COVID-19 stalled clinical trials, halted elective surgeries, and body slammed many med-tech companies’ revenues. Despite that, an industry report released by Ernst & Young (EY) finds that the pandemic also drove some positive changes in the med-tech industry including long-neglected attention to enterprise-wide business continuity. In addition, disruptions caused by COVID-19 accelerated the adoption of digital technologies that increased access for patients and integrated artificial intelligence into healthcare delivery and medical practice at a breathtaking rate. Limited access to clinics and hospitals increased availability of tests and products that patients could use at home on their own schedules.
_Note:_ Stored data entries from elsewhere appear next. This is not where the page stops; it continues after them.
## Fatty acid biosynthesis, elongation (module M00083, complete in this genome)
1) Acetyl-[acyl-carrier protein] + Malonyl-[acyl-carrier protein] => Acetoacetyl-[acp]. Acetyl-[acyl-carrier protein] + Malonyl-[acyl-carrier protein] <=> Acetoacetyl-[acp] + CO2 + Acyl-carrier protein (R04355, EC 2.3.1.179, 2.3.1.41). Catalysed by 3-oxoacyl-[acyl-carrier-protein] synthase I: DCD74_09960, DCD74_10430; 3-oxoacyl-[acyl-carrier-protein] synthase II: fabF (DCD74_02880).
2) Acetoacetyl-[acp] => (3R)-3-Hydroxybutanoyl-[acyl-carrier protein]. (3R)-3-Hydroxybutanoyl-[acyl-carrier protein] + NADP+ <=> Acetoacetyl-[acp] + NADPH + H+ (R04533, EC 1.1.1.100). Catalysed by 3-oxoacyl-[acyl-carrier protein] reductase: fabG (DCD74_02870), DCD74_03965, DCD74_10450.
3) (3R)-3-Hydroxybutanoyl-[acyl-carrier protein] => But-2-enoyl-[acyl-carrier protein]. (3R)-3-Hydroxybutanoyl-[acyl-carrier protein] <=> But-2-enoyl-[acyl-carrier protein] + H2O (R04428, EC 4.2.1.59). Catalysed by 3-hydroxyacyl-[acyl-carrier protein] dehydratase / trans-2-decenoyl-[acyl-carrier protein] isomerase: DCD74_09965; 3-hydroxyacyl-[acyl-carrier-protein] dehydratase: fabZ (DCD74_06385).
4) But-2-enoyl-[acyl-carrier protein] => Butyryl-[acp]. Butyryl-[acp] + NAD+ <=> But-2-enoyl-[acyl-carrier protein] + NADH + H+ (R04429, EC 1.3.1.9). Catalysed by enoyl-[acyl-carrier protein] reductase I: DCD74_02740. Alternatively: Butyryl-[acp] + NADP+ <=> But-2-enoyl-[acyl-carrier protein] + NADPH + H+ (R04430, EC 1.3.1.10). Catalysed by enoyl-[acyl-carrier protein] reductase I: DCD74_02740.
5) Butyryl-[acp] + Malonyl-[acyl-carrier protein] => 3-Oxohexanoyl-[acp]. Butyryl-[acp] + Malonyl-[acyl-carrier protein] <=> 3-Oxohexanoyl-[acp] + CO2 + Acyl-carrier protein (R04952, EC 2.3.1.179, 2.3.1.41). Catalysed by 3-oxoacyl-[acyl-carrier-protein] synthase I: DCD74_09960, DCD74_10430; 3-oxoacyl-[acyl-carrier-protein] synthase II: fabF.
6) 3-Oxohexanoyl-[acp] => (3R)-3-Hydroxyhexanoyl-[acyl-carrier protein]. (3R)-3-Hydroxyhexanoyl-[acyl-carrier protein] + NADP+ <=> 3-Oxohexanoyl-[acp] + NADPH + H+ (R04953, EC 1.1.1.100). Catalysed by 3-oxoacyl-[acyl-carrier protein] reductase: fabG, DCD74_03965, DCD74_10450.
7) (3R)-3-Hydroxyhexanoyl-[acyl-carrier protein] => trans-Hex-2-enoyl-[acp]. (3R)-3-Hydroxyhexanoyl-[acyl-carrier protein] <=> trans-Hex-2-enoyl-[acp] + H2O (R04954, EC 4.2.1.59). Catalysed by 3-hydroxyacyl-[acyl-carrier protein] dehydratase / trans-2-decenoyl-[acyl-carrier protein] isomerase: DCD74_09965; 3-hydroxyacyl-[acyl-carrier-protein] dehydratase: fabZ.
8) trans-Hex-2-enoyl-[acp] => Hexanoyl-[acp]. Hexanoyl-[acp] + NAD+ <=> trans-Hex-2-enoyl-[acp] + NADH + H+ (R04955, EC 1.3.1.9). Catalysed by enoyl-[acyl-carrier protein] reductase I: DCD74_02740. Alternatively: Hexanoyl-[acp] + NADP+ <=> trans-Hex-2-enoyl-[acp] + NADPH + H+ (R04956, EC 1.3.1.10). Catalysed by enoyl-[acyl-carrier protein] reductase I: DCD74_02740.
9) Hexanoyl-[acp] + Malonyl-[acyl-carrier protein] => 3-Oxooctanoyl-[acp]. Hexanoyl-[acp] + Malonyl-[acyl-carrier protein] <=> 3-Oxooctanoyl-[acp] + CO2 + Acyl-carrier protein (R04957, EC 2.3.1.179, 2.3.1.41). Catalysed by 3-oxoacyl-[acyl-carrier-protein] synthase I: DCD74_09960, DCD74_10430; 3-oxoacyl-[acyl-carrier-protein] synthase II: fabF.
10) 3-Oxooctanoyl-[acp] => (3R)-3-Hydroxyoctanoyl-[acyl-carrier protein]. (3R)-3-Hydroxyoctanoyl-[acyl-carrier protein] + NADP+ <=> 3-Oxooctanoyl-[acp] + NADPH + H+ (R04536, EC 1.1.1.100). Catalysed by 3-oxoacyl-[acyl-carrier protein] reductase: fabG, DCD74_03965, DCD74_10450.
11) (3R)-3-Hydroxyoctanoyl-[acyl-carrier protein] => trans-Oct-2-enoyl-[acp]. (3R)-3-Hydroxyoctanoyl-[acyl-carrier protein] <=> trans-Oct-2-enoyl-[acp] + H2O (R04537, EC 4.2.1.59). Catalysed by 3-hydroxyacyl-[acyl-carrier protein] dehydratase / trans-2-decenoyl-[acyl-carrier protein] isomerase: DCD74_09965; 3-hydroxyacyl-[acyl-carrier-protein] dehydratase: fabZ.
12) trans-Oct-2-enoyl-[acp] => Octanoyl-[acp]. Octanoyl-[acp] + NAD+ <=> trans-Oct-2-enoyl-[acp] + NADH + H+ (R04958, EC 1.3.1.9). Catalysed by enoyl-[acyl-carrier protein] reductase I: DCD74_02740. Alternatively: Octanoyl-[acp] + NADP+ <=> trans-Oct-2-enoyl-[acp] + NADPH + H+ (R04959, EC 1.3.1.10). Catalysed by enoyl-[acyl-carrier protein] reductase I: DCD74_02740.
13) Octanoyl-[acp] + Malonyl-[acyl-carrier protein] => 3-Oxodecanoyl-[acp]. Octanoyl-[acp] + Malonyl-[acyl-carrier protein] <=> 3-Oxodecanoyl-[acp] + CO2 + Acyl-carrier protein (R04960, EC 2.3.1.179, 2.3.1.41). Catalysed by 3-oxoacyl-[acyl-carrier-protein] synthase I: DCD74_09960, DCD74_10430; 3-oxoacyl-[acyl-carrier-protein] synthase II: fabF.
14) 3-Oxodecanoyl-[acp] => (3R)-3-Hydroxydecanoyl-[acyl-carrier protein]. (3R)-3-Hydroxydecanoyl-[acyl-carrier protein] + NADP+ <=> 3-Oxodecanoyl-[acp] + NADPH (R04534, EC 1.1.1.100). Catalysed by 3-oxoacyl-[acyl-carrier protein] reductase: fabG, DCD74_03965, DCD74_10450.
15) (3R)-3-Hydroxydecanoyl-[acyl-carrier protein] => trans-Dec-2-enoyl-[acp]. (3R)-3-Hydroxydecanoyl-[acyl-carrier protein] <=> trans-Dec-2-enoyl-[acp] + H2O (R04535, EC 4.2.1.59). Catalysed by 3-hydroxyacyl-[acyl-carrier protein] dehydratase / trans-2-decenoyl-[acyl-carrier protein] isomerase: DCD74_09965; 3-hydroxyacyl-[acyl-carrier-protein] dehydratase: fabZ.
16) trans-Dec-2-enoyl-[acp] => Decanoyl-[acp]. Decanoyl-[acp] + NAD+ <=> trans-Dec-2-enoyl-[acp] + NADH + H+ (R04961, EC 1.3.1.9). Catalysed by enoyl-[acyl-carrier protein] reductase I: DCD74_02740. Alternatively: Decanoyl-[acp] + NADP+ <=> trans-Dec-2-enoyl-[acp] + NADPH + H+ (R04962, EC 1.3.1.10). Catalysed by enoyl-[acyl-carrier protein] reductase I: DCD74_02740.
17) Decanoyl-[acp] + Malonyl-[acyl-carrier protein] => 3-Oxododecanoyl-[acp]. Decanoyl-[acp] + Malonyl-[acyl-carrier protein] <=> 3-Oxododecanoyl-[acp] + CO2 + Acyl-carrier protein (R04963, EC 2.3.1.179, 2.3.1.41). Catalysed by 3-oxoacyl-[acyl-carrier-protein] synthase I: DCD74_09960, DCD74_10430; 3-oxoacyl-[acyl-carrier-protein] synthase II: fabF.
18) 3-Oxododecanoyl-[acp] => (3R)-3-Hydroxydodecanoyl-[acyl-carrier protein]. (3R)-3-Hydroxydodecanoyl-[acyl-carrier protein] + NADP+ <=> 3-Oxododecanoyl-[acp] + NADPH + H+ (R04964, EC 1.1.1.100). Catalysed by 3-oxoacyl-[acyl-carrier protein] reductase: fabG, DCD74_03965, DCD74_10450.
19) (3R)-3-Hydroxydodecanoyl-[acyl-carrier protein] => trans-Dodec-2-enoyl-[acp]. (3R)-3-Hydroxydodecanoyl-[acyl-carrier protein] <=> trans-Dodec-2-enoyl-[acp] + H2O (R04965, EC 4.2.1.59). Catalysed by 3-hydroxyacyl-[acyl-carrier protein] dehydratase / trans-2-decenoyl-[acyl-carrier protein] isomerase: DCD74_09965; 3-hydroxyacyl-[acyl-carrier-protein] dehydratase: fabZ.
20) trans-Dodec-2-enoyl-[acp] => Dodecanoyl-[acyl-carrier protein]. Dodecanoyl-[acyl-carrier protein] + NAD+ <=> trans-Dodec-2-enoyl-[acp] + NADH + H+ (R04724, EC 1.3.1.9). Catalysed by enoyl-[acyl-carrier protein] reductase I: DCD74_02740. Alternatively: Dodecanoyl-[acyl-carrier protein] + NADP+ <=> trans-Dodec-2-enoyl-[acp] + NADPH + H+ (R04725, EC 1.3.1.10). Catalysed by enoyl-[acyl-carrier protein] reductase I: DCD74_02740.
21) Dodecanoyl-[acyl-carrier protein] + Malonyl-[acyl-carrier protein] => 3-Oxotetradecanoyl-[acp]. Dodecanoyl-[acyl-carrier protein] + Malonyl-[acyl-carrier protein] <=> 3-Oxotetradecanoyl-[acp] + CO2 + Acyl-carrier protein (R04726, EC 2.3.1.179, 2.3.1.41). Catalysed by 3-oxoacyl-[acyl-carrier-protein] synthase I: DCD74_09960, DCD74_10430; 3-oxoacyl-[acyl-carrier-protein] synthase II: fabF.
22) 3-Oxotetradecanoyl-[acp] => (3R)-3-Hydroxytetradecanoyl-[acyl-carrier protein]. (3R)-3-Hydroxytetradecanoyl-[acyl-carrier protein] + NADP+ <=> 3-Oxotetradecanoyl-[acp] + NADPH + H+ (R04566, EC 1.1.1.100). Catalysed by 3-oxoacyl-[acyl-carrier protein] reductase: fabG, DCD74_03965, DCD74_10450.
23) (3R)-3-Hydroxytetradecanoyl-[acyl-carrier protein] => trans-Tetradec-2-enoyl-[acp]. (3R)-3-Hydroxytetradecanoyl-[acyl-carrier protein] <=> trans-Tetradec-2-enoyl-[acp] + H2O (R04568, EC 4.2.1.59). Catalysed by 3-hydroxyacyl-[acyl-carrier protein] dehydratase / trans-2-decenoyl-[acyl-carrier protein] isomerase: DCD74_09965; 3-hydroxyacyl-[acyl-carrier-protein] dehydratase: fabZ.
24) trans-Tetradec-2-enoyl-[acp] => Tetradecanoyl-[acp]. Tetradecanoyl-[acp] + NAD+ <=> trans-Tetradec-2-enoyl-[acp] + NADH + H+ (R04966, EC 1.3.1.9). Catalysed by enoyl-[acyl-carrier protein] reductase I: DCD74_02740. Alternatively: Tetradecanoyl-[acp] + NADP+ <=> trans-Tetradec-2-enoyl-[acp] + NADPH + H+ (R04967, EC 1.3.1.10). Catalysed by enoyl-[acyl-carrier protein] reductase I: DCD74_02740.
25) Tetradecanoyl-[acp] + Malonyl-[acyl-carrier protein] => 3-Oxohexadecanoyl-[acp]. Tetradecanoyl-[acp] + Malonyl-[acyl-carrier protein] <=> 3-Oxohexadecanoyl-[acp] + CO2 + Acyl-carrier protein (R04968, EC 2.3.1.179, 2.3.1.41). Catalysed by 3-oxoacyl-[acyl-carrier-protein] synthase I: DCD74_09960, DCD74_10430; 3-oxoacyl-[acyl-carrier-protein] synthase II: fabF.
26) 3-Oxohexadecanoyl-[acp] => (3R)-3-Hydroxypalmitoyl-[acyl-carrier protein]. (3R)-3-Hydroxypalmitoyl-[acyl-carrier protein] + NADP+ <=> 3-Oxohexadecanoyl-[acp] + NADPH + H+ (R04543, EC 1.1.1.100). Catalysed by 3-oxoacyl-[acyl-carrier protein] reductase: fabG, DCD74_03965, DCD74_10450.
27) (3R)-3-Hydroxypalmitoyl-[acyl-carrier protein] => trans-Hexadec-2-enoyl-[acp]. (3R)-3-Hydroxypalmitoyl-[acyl-carrier protein] <=> trans-Hexadec-2-enoyl-[acp] + H2O (R04544, EC 4.2.1.59). Catalysed by 3-hydroxyacyl-[acyl-carrier protein] dehydratase / trans-2-decenoyl-[acyl-carrier protein] isomerase: DCD74_09965; 3-hydroxyacyl-[acyl-carrier-protein] dehydratase: fabZ.
28) trans-Hexadec-2-enoyl-[acp] => Hexadecanoyl-[acp]. Hexadecanoyl-[acp] + NAD+ <=> trans-Hexadec-2-enoyl-[acp] + NADH + H+ (R04969, EC 1.3.1.9). Catalysed by enoyl-[acyl-carrier protein] reductase I: DCD74_02740. Alternatively: Hexadecanoyl-[acp] + NADP+ <=> trans-Hexadec-2-enoyl-[acp] + NADPH + H+ (R04970, EC 1.3.1.10). Catalysed by enoyl-[acyl-carrier protein] reductase I: DCD74_02740.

Perhaps the greatest lesson from the pandemic has been the need to prepare for the unexpected and adapt to new circumstances at lightning speed. To “future-proof” their businesses, Jim Welch, EY Global Medtech leader, recommended that companies evaluate their current business model to see whether it fits for today’s and tomorrow’s ways of interacting with patients, physicians, and other partners.
Part of that process is to “really understand the economics behind the model you evolve to,” Welch said, and building structures to support that. Companies should keep an open mind and recognize that a monolithic approach could be detrimental – different units or product lines may be better suited to different models. Once a model is defined, the company should stick to an execution plan that centers on connection to patients and information in the market rather than relying on the current models and supply chain to push through product.
Supply chains bore the brunt of the initial damage from the pandemic as companies suddenly confronted the consequences of “scaling for efficiency, not redundancy,” EY’s 2020 Pulse of the Industry report noted. A small and shared base of suppliers for low-cost but essential materials contributed to a cascade of shortages that impacted manufacturing and health care across the country. At the same time, the need to remotely monitor and secure devices in use by clients became apparent as a consequence of restricted access to clinics and hospitals. More visibility into the full supply chain and through the product lifecycle – from raw materials to installed equipment – combined with greater built-in flexibility have enabled the industry to overcome the initial challenges of the pandemic and could prepare it for unexpected future events as well.
“The impact of the pandemic will be felt for five to 10 years,” Welch asserted. “Anyone who doesn’t look at how they need to change their supply chain won’t be keeping up with demands of health system, patients, or payers. When the model of care changes so drastically, you don’t have any choice but to look at how your business models and supply chains operate. There’s no other answer.”
Stay-at-home orders thrust even the most reluctant med-tech executives into exploration of digital delivery. “None of us were trained to run companies from our dining room tables, but now we’ve been doing it for 21 weeks,” observed one of the participants at an EY/Advamed med-tech CEO roundtable conducted as research for the industry update. The combination of direct personal experience and necessity pushed clinical trials, customer relationships, regulatory activity, and day-to-day work online in ways no one anticipated in December 2019.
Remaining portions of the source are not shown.